また、ポールが杖のような役割を果たすため、足腰への負担が軽減されることが特徴です。
数ある研究をまとめた報告によると、有酸素運動として効果的であることが知られていますが、まだまだ調べ切れていないことが多いようです(参考文献・参考資料6)。
どこまで効果的なのか、メリットをキチンと把握した上でオススメしてみましょう。
特に、有酸素運動は高血圧症や肥満、糖尿病といった生活習慣病に効果的であることが広く言われていますので、健康診断でメタボなどの生活習慣病を指摘されている父親には有酸素運動を取り入れたスポーツをすすめてみると良いかもしれませんね。
ポイントは「長く続ける」こと
これまで、健康に良いとされているスポーツのなかから5つをご紹介しました。
もちろん、今回ご紹介した例だけでなく、スイミングやサッカー、ヨガなど、他にも健康に良いと言われているスポーツはたくさんあります。

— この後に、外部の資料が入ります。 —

Bile Acid Indirect Signalling Pathway
Source: PathBank, through Pathway Commons. Organism: Homo sapiens.
Genes (7): FGF19, FGFR1, FGFR2, FGFR3, FGFR4, KLB, SLC10A2
Small molecules (1): cholic acid
The pairs below are inferred automatically from reactions and complexes. Any citations are for those, not for the pair itself.

Network:
- SLC10A2 controls transport of the chemical cholic acid.
- Found in complexes with one another: FGFR1, FGFR2, FGFR3, FGFR4, KLB [PMID 15689573, 17452648, 17627937, 22248288].
- FGF19 interacts with FGFR1 [PMID 19706524]; FGFR2, FGFR3, KLB; FGFR4 [PMID 10525310, 19706524].
8-hydroxyloxapine
Homo sapiens, Comparative Toxicogenomics Database, MeSH C035233

Interactions in context:
- CYP1A2 results in increased chemical synthesis of 8-hydroxyloxapine (PMID 21826677)
Marseillevirus putative ribonuclease III
KEGG ortholog K27526

Functional classification
  KEGG Orthology (KO) > Not Included in Pathway or Brite > Unclassified: genetic information processing > Viral proteins
Complex: NKX2-5 transcription factor complex
Organism: Homo sapiens
Complex Portal accession: CPX-61
Also called: NKX2E homodimer complex
Assembly: Homodimer

Nkx-2.5 is an evolutionary conserved transcription factor important for the specification and differentiation of cardiomyocytes during heart development and also required for spleen development. It binds DNA either as a monomer, homodimer, or heterodimer complex to activate or inhibit expression of genes.

Properties: The NKX-2.5 homodimer complex is composed of two NKX-2.5 molecules interacting possibly at the C-terminus of their homeobox domains (HD). Lys-193 and Arg-194 located at the HD C-terminus are essential residues for homodimerization. In the presence of DNA bound to the complex, each NKX-2.5 monomer interacts with a DNA strand through a HD. A single missense mutation, Ile-183 to Pro in the HD preserves the homodimerization, but totally abolishes DNA binding.

Gene Ontology: cardiac septum morphogenesis (GO:0060411); regulation of DNA-templated transcription (GO:0006355); heart development (GO:0007507); DNA-binding transcription factor activity, RNA polymerase II-specific (GO:0000981); Nkx-2.5 complex (GO:1990664); RNA polymerase II cis-regulatory region sequence-specific DNA binding (GO:0000978)

Components:
1. NKX2-5 (Homeobox protein Nkx-2.5, UniProt P52952), 2 copies

Ligands: Nppa (ENSG00000175206) promoter
Disease: ATRIAL SEPTAL DEFECT 7 WITH OR WITHOUT ATRIOVENTRICULAR CONDUCTION DEFECTS. A congenital heart malformation characterized by incomplete closure of the wall between the atria resulting in blood flow from the left to the right atria, and atrioventricular conduction defects in some cases.; Conotruncal heart malformations: A group of congenital heart defects involving the outflow tracts. Examples include truncus arteriosus communis, double-outlet right ventricle and transposition of great arteries.; Hypothyroidism, congenital, non-goitrous, 5: A non-autoimmune condition characterized by resistance to thyroid-stimulating hormone (TSH) leading to increased levels of plasma TSH and low levels of thyroid hormone.
PDB structures: 3RKQ
Evidence: physical interaction evidence used in manual assertion (ECO:0000353); intact:EBI-10636810
References: PMID 11042197, PMID 22849347
Linscott, K.B.; Niehaus, T.D.; Zhuang, X.; Bell, S.A.; Chappell, J. Mapping a kingdom-specific functional domain of squalene synthase (2016), Biochim. Biophys. Acta, 1861, 1049-1057.
Organisms: Arabidopsis thaliana, Botryococcus braunii, Homo sapiens, Saccharomyces cerevisiae
Protein: gene SQS [Arabidopsis thaliana]; BSS (Q9SDW9) (gene BSS) [Botryococcus braunii]; FDFT1 (P37268) (gene SQS or FDFT1) [Homo sapiens]; SQS1 (P53866) (gene erg9 or SQS1) [Saccharomyces cerevisiae]
Inhibitors (-): overexpression of the enzyme's C-terminal domain containing a hinge domain from fungi, not from animals or plants, leads to growth inhibition of wild-type yeast [Saccharomyces cerevisiae]
Function: metabolism (squalene synthase catalyzes the first committed step in sterol biosynthesis) [Arabidopsis thaliana, Botryococcus braunii, Homo sapiens]; metabolism (squalene synthase catalyzes the first committed step in sterol biosynthesis, role of squalene synthase in the ergosterol biosynthetic pathway of budding yeast, overview) [Saccharomyces cerevisiae]; the hinge domain plays an essential functional role, such as assembly of ergosterol multi-enzymecomplexes in fungi [Saccharomyces cerevisiae]; physiological function (the catalytic domain performs the head-to-head dimerization of two molecules of farnesyl diphosphate to form squalene, a 30 carbon isoprenoid oxidized by squalene monooxygenase (Erg1) and cyclized by lanosterol synthase) [Saccharomyces cerevisiae]
Localisation: endoplasmic reticulum membrane (squalene synthase consists of both an N-terminal catalytic domain and a C-terminal domain tethering the enzyme to the endoplasmic reticulum membrane) [Arabidopsis thaliana, Botryococcus braunii, Homo sapiens]; endoplasmic reticulum membrane (squalene synthase consists of both an N-terminal catalytic domain and a C-terminal domain which consists of a hinge region and a membrane spanning helix responsible for tethering the enzyme to the cytosolic face of the endoplasmic reticulum) [Saccharomyces cerevisiae]
Subunits: squalene synthase consists of both an N-terminal catalytic domain and a C-terminal domain tethering the enzyme to the endoplasmic reticulum membrane [Arabidopsis thaliana, Botryococcus braunii, Homo sapiens, Saccharomyces cerevisiae]
Cloning: gene BSS, recombinant enzyme expression in an enzyme-deficient SQS-knockout Saccharomyces cerevisiae DELTAerg9 strain, the enzyme can partially complement the knockout mutation when the gene is weakly expressed, but when highly expressed, the non-fungal squalene synthase cannot complement the yeast mutation and instead leads to the accumulation of a toxic intermediate(s) as defined by mutations of genes downstream in the ergosterol pathway [Botryococcus braunii]; gene erg9, recombinant expression in enzyme-deficient SQS-knockout Saccharomyces cerevisiae DELTAerg9 strain, the endogenous enzyme partially complements the knockout mutation, restoration of the complete complementation phenotype is mapped to a 26-amino acid hinge region linking the catalytic and membrane-spanning domains specific to fungal squalene synthases [Saccharomyces cerevisiae]; gene SQS, recombinant enzyme expression in an enzyme-deficient SQS-knockout Saccharomyces cerevisiae DELTAerg9 strain, the enzyme can partially complement the knockout mutation when the gene is weakly expressed, but when highly expressed, the non-fungal squalene synthase cannot complement the yeast mutation and instead leads to the accumulation of a toxic intermediate(s) as defined by mutations of genes downstream in the ergosterol pathway [Arabidopsis thaliana, Homo sapiens]
Names used: SQS [Arabidopsis thaliana, Botryococcus braunii, Homo sapiens, Saccharomyces cerevisiae]
Organism: Betacoronavirus England 1
Assembly: Heterodimer

Components:
1. rep processed chain (Replicase polyprotein 1ab, UniProt K9N7C7-PRO_0000422448), 1 copy
2. rep processed chain (Replicase polyprotein 1ab, UniProt K9N7C7-PRO_0000422453), 1 copy

Disease: Coronavirus infectious disease [EFO:0007224]: results in infection in animals and humans, has material basis in coronaviruses, which are transmitted by droplet spread of respiratory secretions or transmitted by ingestion of contaminated food.
Evidence: biological system reconstruction evidence based on orthology evidence used in manual assertion (ECO:0005544)
References: PMID 28031370, PMID 32288963, PMID 29152578

Complex: MERS-CoV NSP10-NSP16 2'-O-methyltransferase complex
Complex Portal accession: CPX-5784
Also called: MERS-CoV NSP16/NSP10 complex

2'-O-methyltransferase complex of the MERS coronavirus which mediates mRNA cap 2'-O-ribose methylation to the 5'-cap structure of viral mRNAs using S-adenosyl-L-methionine (SAM, CHEBI:15414) as the methyl donor. The cap structure is essential for efficient splicing, nuclear export, translation and mRNA stability.

Properties: NSP10 forms a homododecamer in isolation. MW ~ 50kD.

Gene Ontology: mRNA (nucleoside-2'-O-)-methyltransferase activity (GO:0004483); 7-methylguanosine mRNA capping (GO:0006370); S-adenosyl-L-methionine binding (GO:1904047); mRNA cap methyltransferase complex (GO:0031533); RNA binding (GO:0003723)
Beta oxidation of odd chain fatty acid | CoA + FAD + H2O + NAD+ + pentadecanoyl-CoA (C15:0CoA) → Acetyl-CoA + FADH2 + H+ + NADH + tridecanoyl-CoA (C13:0CoA) | mitochondrion | - | ((NM_014049.3 and (NM_000182.3 and NM_000183.1)) or (NM_006111.1 and NM_000016.2 and NM_004092.2 and NM_001037811.2) or (NM_006111.1 and NM_000016.2 and NM_004092.2 and NM_004493.2) or (NM_006111.1 and NM_000016.2 and NM_004092.2 and NM_005327.2) or (NM_006111.1 and NM_001127328.1 and NM_004092.2 and NM_004493.2) or (NM_006111.1 and NM_001127328.1 and NM_004092.2 and NM_005327.2) or (NM_006111.1 and NM_001127328.1 and NM_004092.2 and NM_001037811.2) or (NM_006111.1 and NM_001608.2 and NM_004092.2 and NM_001037811.2) or (NM_006111.1 and NM_001608.2 and NM_004092.2 and NM_004493.2) or (NM_006111.1 and NM_001608.2 and NM_004092.2 and NM_005327.2) or (NM_006111.1 and NM_014049.3 and NM_004092.2 and NM_001037811.2) or (NM_006111.1 and NM_014049.3 and NM_004092.2 and NM_004493.2) or (NM_006111.1 and NM_014049.3 and NM_004092.2 and NM_005327.2) or (NM_001127328.1... | -
Beta oxidation of odd chain fatty acid | CoA + FAD + H2O + NAD+ + tridecanoyl-CoA (C13:0CoA) → Acetyl-CoA + endecanoyl-CoA (C11:0CoA) + FADH2 + H+ + NADH | mitochondrion | - | (NM_006111.1 and NM_001608.2 and NM_004092.2 and NM_005327.2) or (NM_006111.1 and NM_000016.2 and NM_004092.2 and NM_001037811.2) or (NM_006111.1 and NM_001127328.1 and NM_004092.2 and NM_004493.2) or (NM_000016.2 and (NM_000182.3 and NM_000183.1)) or (NM_006111.1 and NM_001608.2 and NM_004092.2 and NM_004493.2) or (NM_006111.1 and NM_000016.2 and NM_004092.2 and NM_005327.2) or (NM_006111.1 and NM_001127328.1 and NM_004092.2 and NM_001037811.2) or (NM_001608.2 and (NM_000182.3 and NM_000183.1)) or (NM_006111.1 and NM_001608.2 and NM_004092.2 and NM_001037811.2) or (NM_006111.1 and NM_000016.2 and NM_004092.2 and NM_004493.2) or (NM_006111.1 and NM_001127328.1 and NM_004092.2 and NM_005327.2) or (NM_001127328.1 and (NM_000182.3 and NM_000183.1)) | -
Beta oxidation of odd chain fatty acid | CoA + endecanoyl-CoA (C11:0CoA) + FAD + H2O + NAD+ → Acetyl-CoA + FADH2 + H+ + NADH + nonanoyl-CoA (C9:0CoA) | mitochondrion | - | (NM_000016.2 and (NM_000182.3 and NM_000183.1)) or (NM_001608.2 and (NM_000182.3 and NM_000183.1)) or (NM_001127328.1 and (NM_000182.3 and NM_000183.1)) or (NM_006111.1 and NM_001608.2 and NM_004092.2 and NM_001037811.2) or (NM_006111.1 and NM_001608.2 and NM_004092.2 and NM_004493.2) or (NM_006111.1 and NM_000016.2 and NM_004092.2 and NM_001037811.2) or (NM_006111.1 and NM_001127328.1 and NM_004092.2 and NM_001037811.2) or (NM_006111.1 and NM_001127328.1 and NM_004092.2 and NM_005327.2) or (NM_006111.1 and NM_000016.2 and NM_004092.2 and NM_005327.2) or (NM_006111.1 and NM_001608.2 and NM_004092.2 and NM_005327.2) or (NM_006111.1 and NM_000016.2 and NM_004092.2 and NM_004493.2) or (NM_006111.1 and NM_001127328.1 and NM_004092.2 and NM_004493.2) | -
Beta oxidation of odd chain fatty acid | CoA + FAD + H2O + NAD+ + nonanoyl-CoA (C9:0CoA) → Acetyl-CoA + FADH2 + H+ + heptanoyl-CoA (C7:0CoA) + NADH | mitochondrion | - | (NM_006111.1 and NM_001608.2 and NM_004092.2 and NM_005327.2) or (NM_006111.1 and NM_000016.2 and NM_004092.2 and NM_001037811.2) or (NM_006111.1 and NM_001127328.1 and NM_004092.2 and NM_001037811.2) or (NM_006111.1 and NM_001127328.1 and NM_004092.2 and NM_004493.2) or (NM_000016.2 and (NM_000182.3 and NM_000183.1)) or (NM_006111.1 and NM_001608.2 and NM_004092.2 and NM_004493.2) or (NM_006111.1 and NM_000016.2 and NM_004092.2 and NM_005327.2) or (NM_001608.2 and (NM_000182.3 and NM_000183.1)) or (NM_006111.1 and NM_001608.2 and NM_004092.2 and NM_001037811.2) or (NM_006111.1 and NM_000016.2 and NM_004092.2 and NM_004493.2) or (NM_006111.1 and NM_001127328.1 and NM_004092.2 and NM_005327.2) or (NM_001127328.1 and (NM_000182.3 and NM_000183.1)) | -
Copg: innate immunity interactions
Curated in InnateDB. Organism: Mus musculus.

Eed physically associates with Copg1 (physical association). coimmunoprecipitation, stem cell, embryo, PMID 24457600
MNXR196277: phosphoenolpyruvate:D-Man-beta-(1->4)-GlcA-beta-(1->2)-D-Man-alpha-(1->3)-D-Glc-beta-(1->4)-D-Glc-alpha-1-diphospho-ditrans,octacis-undecaprenol 4,6-O-(1-carboxyethan-1,1-diyl)transferase

Reaction: 4,6-Me(COOH)C-beta-D-Man-(1->4)-beta-D-GlcA-(1->2)-alpha-D-Man-(1->3)-beta-D-Glc-(1->4)-alpha-D-Glc-di-trans,octa-cis-undecaprenyl diphosphate (MNXM1370519) + phosphate (MNXM9) = beta-D-Man-(1->4)-beta-D-GlcA-(1->2)-alpha-D-Man-(1->3)-beta-D-Glc-(1->4)-alpha-D-Glc-di-trans,octa-cis-undecaprenyl diphosphate (MNXM1371554) + phosphoenolpyruvate (MNXM73)
Mass and charge balanced.
Compounds:
- 4,6-Me(COOH)C-beta-D-Man-(1->4)-beta-D-GlcA-(1->2)-alpha-D-Man-(1->3)-beta-D-Glc-(1->4)-alpha-D-Glc-di-trans,octa-cis-undecaprenyl diphosphate (MNXM1370519; chebi:62860), C88H138O35P2, charge -4, SMILES CC(C)=CCC/C(C)=C/CC/C(C)=C/CC/C(C)=C\CC/C(C)=C\CC/C(C)=C\CC/C(C)=C\CC/C(C)=C\CC/C(C)=C\CC/C(C)=C\CC/C(C)=C\COP(=O)([O-])OP(=O)([O-])O[C@H]1O[C@H](CO)[C@@H](O[C@@H]2O[C@H](CO)[C@@H](O)[C@H](O[C@H]3O[C@H](CO)[C@@H](O)[C@H](O)[C@@H]3O[C@@H]3O[C@H](C(=O)[O-])[C@@H](O[C@@H]4O[C@@H]5COC(C)(C(=O)[O-])O[C@H]5[C@H](O)[C@@H]4O)[C@H](O)[C@H]3O)[C@H]2O)[C@H](O)[C@H]1O
- phosphate (MNXM9; chebi:43474), HO4P, charge -2, SMILES [H]OP(=O)([O-])[O-]
- beta-D-Man-(1->4)-beta-D-GlcA-(1->2)-alpha-D-Man-(1->3)-beta-D-Glc-(1->4)-alpha-D-Glc-di-trans,octa-cis-undecaprenyl diphosphate (MNXM1371554; chebi:61230), C85H137O33P2, charge -3, SMILES CC(C)=CCC/C(C)=C/CC/C(C)=C/CC/C(C)=C\CC/C(C)=C\CC/C(C)=C\CC/C(C)=C\CC/C(C)=C\CC/C(C)=C\CC/C(C)=C\CC/C(C)=C\COP(=O)([O-])OP(=O)([O-])O[C@H]1O[C@H](CO)[C@@H](O[C@@H]2O[C@H](CO)[C@@H](O)[C@H](O[C@H]3O[C@H](CO)[C@@H](O)[C@H](O)[C@@H]3O[C@@H]3O[C@H](C(=O)[O-])[C@@H](O[C@@H]4O[C@H](CO)[C@@H](O)[C@H](O)[C@@H]4O)[C@H](O)[C@H]3O)[C@H]2O)[C@H](O)[C@H]1O
- phosphoenolpyruvate (MNXM73; chebi:58702), C3H2O6P, charge -3, SMILES C=C(OP(=O)([O-])[O-])C(=O)[O-]
EC numbers: 2.5.1.95 (xanthan pyruvate transferase)

The same reaction in each source database:
- Rhea 31503: beta-D-Man-(1->4)-beta-D-GlcA-(1->2)-alpha-D-Man-(1->3)-beta-D-Glc-(1->4)-alpha-D-Glc-di-trans,octa-cis-undecaprenyl diphosphate + phosphoenolpyruvate = 4,6-Me(COOH)C-beta-D-Man-(1->4)-beta-D-GlcA-(1->2)-alpha-D-Man-(1->3)-beta-D-Glc-(1->4)-alpha-D-Glc-di-trans,octa-cis-undecaprenyl diphosphate + phosphate
- ModelSEED rxn16604 (phosphoenolpyruvate:D-Man-beta-(1->4)-GlcA-beta-(1->2)-D-Man-alpha-(1->3)-D-Glc-beta-(1->4)-D-Glc-alpha-1-diphospho-ditrans,octacis-undecaprenol 4,6-O-(1-carboxyethan-1,1-diyl)transferase; R09760): Phosphoenolpyruvate + D-Man-beta-(1->4)-GlcA-beta-(1->2)-D-Man-alpha-(1->3)-D-Glc-beta-(1->4)-D-Glc-alpha-1-diphospho-ditrans,octacis-undecaprenol = Phosphate + 4,6-CH3(COO-)C-D-Man-beta-(1->4)-D-GlcA-beta-(1->2)-D-Man-alpha-(1->3)-D-Glc-beta-(1->4)-D-Glc-alpha-1-diphospho-ditrans,octacis-undecaprenol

しかし、せっかく始めてみたスポーツも長続きしなければ意味がありません。
以前ご紹介した報告では2年間や6年間と、長い期間にわたって運動を継続したことが健康につながっていることをお伝えしました。
(運動量を増やすと心不全のリスクが下がる!!-6年間の調査から-)
(運動不足を改善すると体力だけでなく心臓の機能も改善する?!ー2年間の検証からー)
大事なのは「長く続ける」こと。
そのためには、心から楽しいと思えるようなスポーツを選んであげることも大切でしょう。